Facility #1 – This facility was installing a new tank-less hot water heater.  The vendor estimated that the facility was consuming 6,000,000 gallons of water each year, when in reality they were only consuming about 2,000,000 gallons (per their historical water bills).  This one assumption alone cut their energy cost savings down to 1/3 of the vendor’s initial estimate.  The vendor also estimated that the site was paying $1.00/therm of natural gas, when in reality the facility was paying close to $0.60/therm.  This cut their energy cost savings down even further.  The vendor estimated $30,000 in annual energy cost savings.  In reality, the energy cost savings were closer to $2,000.  Ouch…

Facility #2 – This manufacturing facility was upgrading their Building Automation System (BAS) that would automatically control their heating and ventilation units.  Initial vendor estimates projected that the facility would save a total of 80% of their existing natural gas consumption.  This magnitude of energy savings doesn’t seem realistic because the facility still needs to heat its large manufacturing area.  In reality, the projected energy savings are closer to 26% of the facility’s existing natural gas consumption.  Contributing factors to the over-estimation of the energy savings included over-estimating the facility’s annual run hours and under-estimating the new amount of outside air needed to keep the building pressurized.

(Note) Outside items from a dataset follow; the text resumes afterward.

[Heme biosynthesis, plants and bacteria, glutamate => heme (module M00121, complete in this genome)]
1) L-Glutamate => L-Glutamyl-tRNA(Glu). tRNA(Glu) + L-Glutamate + ATP <=> L-Glutamyl-tRNA(Glu) + Diphosphate + AMP (R05578, EC 6.1.1.17). Catalysed by glutamyl-tRNA synthetase: gltX (NLY38_09305).
2) L-Glutamyl-tRNA(Glu) => (S)-4-Amino-5-oxopentanoate. L-Glutamyl-tRNA(Glu) + NADPH + H+ <=> (S)-4-Amino-5-oxopentanoate + tRNA(Glu) + NADP+ (R04109, EC 1.2.1.70). Catalysed by glutamyl-tRNA reductase: hemA (NLY38_05460).
3) (S)-4-Amino-5-oxopentanoate => 5-Aminolevulinate. Reaction R02272. No gene of this genome is placed on this step.
4) 5-Aminolevulinate => Porphobilinogen. 2 5-Aminolevulinate <=> Porphobilinogen + 2 H2O (R00036, EC 4.2.1.24). Catalysed by porphobilinogen synthase: hemB (NLY38_01550).
5) Porphobilinogen => Hydroxymethylbilane. 4 Porphobilinogen + H2O <=> Hydroxymethylbilane + 4 Ammonia (R00084, EC 2.5.1.61). Catalysed by hydroxymethylbilane synthase: hemC (NLY38_01455).
6) Hydroxymethylbilane => Uroporphyrinogen III. Reaction R03165. No gene of this genome is placed on this step.
7) Uroporphyrinogen III => Coproporphyrinogen III. Uroporphyrinogen III <=> Coproporphyrinogen III + 4 CO2 (R03197, EC 4.1.1.37). Catalysed by uroporphyrinogen decarboxylase: hemE (NLY38_02755).
8) Coproporphyrinogen III => Protoporphyrinogen IX. Coproporphyrinogen III + Oxygen <=> Protoporphyrinogen IX + 2 CO2 + 2 H2O (R03220, EC 1.3.3.3). Catalysed by coproporphyrinogen III oxidase: hemF (NLY38_00285). Alternatively: Coproporphyrinogen III + 2 S-Adenosyl-L-methionine <=> Protoporphyrinogen IX + 2 CO2 + 2 L-Methionine + 2 5'-Deoxyadenosine (R06895, EC 1.3.98.3). Catalysed by oxygen-independent coproporphyrinogen III oxidase: hemN (NLY38_09945).
9) Protoporphyrinogen IX => Protoporphyrin. Reaction R03222 or R09489 or R12605. No gene of this genome is placed on this step.
10) Protoporphyrin => Heme. Protoporphyrin + Fe2+ <=> Heme + 2 H+ (R00310, EC 4.98.1.1). Catalysed by protoporphyrin/coproporphyrin ferrochelatase: hemH (NLY38_05550).

[Cobalamin biosynthesis, aerobic, uroporphyrinogen III => precorrin 2 => cobyrinate a,c-diamide (module M00925, partly present)]
1) Uroporphyrinogen III => Precorrin 2. 2 S-Adenosyl-L-methionine + Uroporphyrinogen III <=> 2 S-Adenosyl-L-homocysteine + Precorrin 2 (R03194, EC 2.1.1.107). Catalysed by uroporphyrin-III C-methyltransferase / precorrin-2 dehydrogenase / sirohydrochlorin ferrochelatase: cysG (NLY38_11085); uroporphyrin-III C-methyltransferase: cobA (NLY38_13470).
2) Precorrin 2 => Precorrin 3A. S-Adenosyl-L-methionine + Precorrin 2 <=> S-Adenosyl-L-homocysteine + Precorrin 3A + H+ (R03948, EC 2.1.1.130). Catalysed by precorrin-2/cobalt-factor-2 C20-methyltransferase: NLY38_25140.
3) Precorrin 3A => Precorrin 3B. Precorrin 3A + Oxygen + NADH + H+ <=> Precorrin 3B + NAD+ + H2O (R05217, EC 1.14.13.83). Catalysed by precorrin-3B synthase: cobG (NLY38_25130).
4) Precorrin 3B => Precorrin 4. S-Adenosyl-L-methionine + Precorrin 3B <=> S-Adenosyl-L-homocysteine + Precorrin 4 (R05180, EC 2.1.1.131). Catalysed by cobalt-precorrin 5A hydrolase / cobalt-factor III methyltransferase / precorrin-3B C17-methyltransferase: cobJ (NLY38_25145).
5) Precorrin 4 => Precorrin 5. S-Adenosyl-L-methionine + Precorrin 4 <=> S-Adenosyl-L-homocysteine + Precorrin 5 (R05181, EC 2.1.1.133). Catalysed by precorrin-4/cobalt-precorrin-4 C11-methyltransferase: cobM (NLY38_25215).
6) Precorrin 5 => Precorrin 6X. Precorrin 6X + Acetate + S-Adenosyl-L-homocysteine <=> Precorrin 5 + S-Adenosyl-L-methionine + H2O (R05219, EC 2.1.1.152). Catalysed by precorrin-6A synthase: cobF (NLY38_25185).
7) Precorrin 6X => Precorrin 6Y. Reaction R05150. No gene of this genome is placed on this step.
8) Precorrin 6Y => Precorrin 8X. 2 S-Adenosyl-L-methionine + Precorrin 6Y <=> 2 S-Adenosyl-L-homocysteine + Precorrin 8X + CO2 (R05149, EC 2.1.1.132). Catalysed by precorrin-6B C5,15-methyltransferase / cobalt-precorrin-6B C5,C15-methyltransferase: cbiE (NLY38_25125).
9) Precorrin 8X <=> Hydrogenobyrinate (R05177, EC 5.4.99.61). Catalysed by precorrin-8X/cobalt-precorrin-8 methylmutase: NLY38_25135.
10) Hydrogenobyrinate => Hydrogenobyrinate a,c diamide. Reaction R05224. No gene of this genome is placed on this step.
11) Hydrogenobyrinate a,c diamide => Cob(II)yrinate a,c diamide. Hydrogenobyrinate a,c diamide + Cobalt ion + ATP + H2O <=> Cob(II)yrinate a,c diamide + Orthophosphate + ADP + H+ (R05227, EC 6.6.1.2). Catalysed by cobaltochelatase CobN: cobN (NLY38_25200).

[Siroheme biosynthesis, glutamyl-tRNA => siroheme (module M00846, partly present)]
1) L-Glutamyl-tRNA(Glu) => (S)-4-Amino-5-oxopentanoate. Reaction R04109 (hemA), as in step 2 of module M00121.
2) (S)-4-Amino-5-oxopentanoate => 5-Aminolevulinate. Reaction R02272. No gene of this genome is placed on this step.
3) 5-Aminolevulinate => Porphobilinogen. Reaction R00036 (hemB), as in step 4 of module M00121.
4) Porphobilinogen => Hydroxymethylbilane. Reaction R00084 (hemC), as in step 5 of module M00121.
5) Hydroxymethylbilane => Uroporphyrinogen III. Reaction R03165. No gene of this genome is placed on this step.
6) Uroporphyrinogen III => Precorrin 2. Reaction R03194 (cysG, cobA), as in step 1 of module M00925.
7) Precorrin 2 => Sirohydrochlorin. Precorrin 2 + NAD+ <=> Sirohydrochlorin + NADH + H+ (R03947, EC 1.3.1.76). Catalysed by uroporphyrin-III C-methyltransferase / precorrin-2 dehydrogenase / sirohydrochlorin ferrochelatase: cysG.
8) Sirohydrochlorin => Siroheme. Siroheme + 2 H+ <=> Fe2+ + Sirohydrochlorin (R02864, EC 4.99.1.4). Catalysed by uroporphyrin-III C-methyltransferase / precorrin-2 dehydrogenase / sirohydrochlorin ferrochelatase: cysG.

[Further reactions]
Cobalt-sirohydrochlorin => Cobalt-factor III. Cobalt-sirohydrochlorin + S-Adenosyl-L-methionine <=> Cobalt-factor III + S-Adenosyl-L-homocysteine (R05808, EC 2.1.1.151). Catalysed by precorrin-2/cobalt-factor-2 C20-methyltransferase: NLY38_25140.
Cobalt-factor III => Cobalt-precorrin 4. S-Adenosyl-L-methionine + Cobalt-factor III + Reduced acceptor <=> S-Adenosyl-L-homocysteine + Cobalt-precorrin 4 + Acceptor (R11580, EC 2.1.1.272). Catalysed by cobalt-precorrin 5A hydrolase / cobalt-factor III methyltransferase / precorrin-3B C17-methyltransferase: cobJ.
Cobalt-precorrin 4 => Cobalt-precorrin 5A. Cobalt-precorrin 4 + S-Adenosyl-L-methionine <=> Cobalt-precorrin 5A + S-Adenosyl-L-homocysteine (R05810, EC 2.1.1.271). Catalysed by precorrin-4/cobalt-precorrin-4 C11-methyltransferase: cobM.
Cobalt-precorrin 5A => Cobalt-precorrin 5B. Cobalt-precorrin 5A + H2O <=> Cobalt-precorrin 5B + Acetaldehyde (R07772, EC 3.7.1.12). Catalysed by cobalt-precorrin 5A hydrolase / cobalt-factor III methyltransferase / precorrin-3B C17-methyltransferase: cobJ.
Cobalt-dihydro-precorrin 6 => Cobalt-precorrin 7. Cobalt-dihydro-precorrin 6 + S-Adenosyl-L-methionine <=> Cobalt-precorrin 7 + S-Adenosyl-L-homocysteine + CO2 (R07774, EC 2.1.1.196). Catalysed by precorrin-6B C5,15-methyltransferase / cobalt-precorrin-6B C5,C15-methyltransferase: cbiE.
Cobalt-precorrin 7 => Cobalt-precorrin 8. Cobalt-precorrin 7 + S-Adenosyl-L-methionine <=> Cobalt-precorrin 8 + S-Adenosyl-L-homocysteine (R07775, EC 2.1.1.289). Catalysed by precorrin-6B C5,15-methyltransferase / cobalt-precorrin-6B C5,C15-methyltransferase: cbiE.
Cobalt-precorrin 8 <=> Cobyrinate (R05814, EC 5.4.99.60). Catalysed by precorrin-8X/cobalt-precorrin-8 methylmutase: NLY38_25135.
Coproporphyrin III => Fe-coproporphyrin III. Fe-coproporphyrin III + 2 H+ <=> Coproporphyrin III + Fe2+ (R11329, EC 4.99.1.9). Catalysed by protoporphyrin/coproporphyrin ferrochelatase: hemH.
Glycine => 5-Aminolevulinate. Succinyl-CoA + Glycine <=> 5-Aminolevulinate + CoA + CO2 (R00830, EC 2.3.1.37). Catalysed by 5-aminolevulinate synthase: hemA (NLY38_14400).
Cob(I)yrinate a,c diamide => Adenosyl cobyrinate a,c diamide. Cob(I)yrinate a,c diamide + ATP <=> Adenosyl cobyrinate a,c diamide + Triphosphate (R05220, EC 2.5.1.17). Catalysed by cob(I)alamin adenosyltransferase: cobO.
Uroporphyrinogen I => Coproporphyrinogen I. Uroporphyrinogen I <=> Coproporphyrinogen I + 4 CO2 (R04972, EC 4.1.1.37). Catalysed by uroporphyrinogen decarboxylase: hemE.
Fe2+ => Fe3+. Oxygen + 4 Fe2+ + 4 H+ <=> 4 Fe3+ + 2 H2O (R00078, EC 1.16.3.1). Catalysed by bacterioferritin: bfr (NLY38_19505), bfr (NLY38_21820).
Heme => Heme O. Heme + H2O + trans,trans-Farnesyl diphosphate <=> Heme O + Diphosphate (R07411, EC 2.5.1.141). Catalysed by heme o synthase: cyoE (NLY38_00730).
Heme O => Heme A. Heme O + H2O + 2 Acceptor <=> Heme A + 2 Reduced acceptor (R07412, EC 1.17.99.9). Catalysed by heme a synthase: NLY38_00725.
Cob(I)alamin => Cobamide coenzyme. ATP + Cob(I)alamin <=> Triphosphate + Cobamide coenzyme (R01492, EC 2.5.1.17). Catalysed by cob(I)alamin adenosyltransferase: cobO.
Cobinamide => Adenosyl cobinamide. ATP + Cobinamide <=> Triphosphate + Adenosyl cobinamide (R07268, EC 2.5.1.17). Catalysed by cob(I)alamin adenosyltransferase: cobO.

[Modules complete in this genome]
Heme biosynthesis, plants and bacteria, glutamate => heme (M00121)
Cobalamin biosynthesis, cobyrinate a,c-diamide => cobalamin (M00122)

However, not all of the projects that we evaluate are this far off.  Below is a bar chart summary of ten different vendor cost savings estimates versus the savings that were compiled by ANTARES for a random selection of past projects.  As you can see, some of the vendor estimates are close to, or even less than the energy cost savings that we evaluated for the project.  However, 2 of these 10 projects were disastrously different. It would be counterproductive to generalize from this sample, but in our experience, these are not isolated examples.

Vendor Savings Chart

What You Can Do

Make sure that your vendor has as much information as possible—utility rates, efficiencies, annual hours of operation etc.  The more information that you give them, the more accurate their calculations will be.  If you are spending lots of money on a new project – it may be a good idea to get a second opinion upfront, rather than pay for the forensic opinion after management asks you, “What went wrong?!”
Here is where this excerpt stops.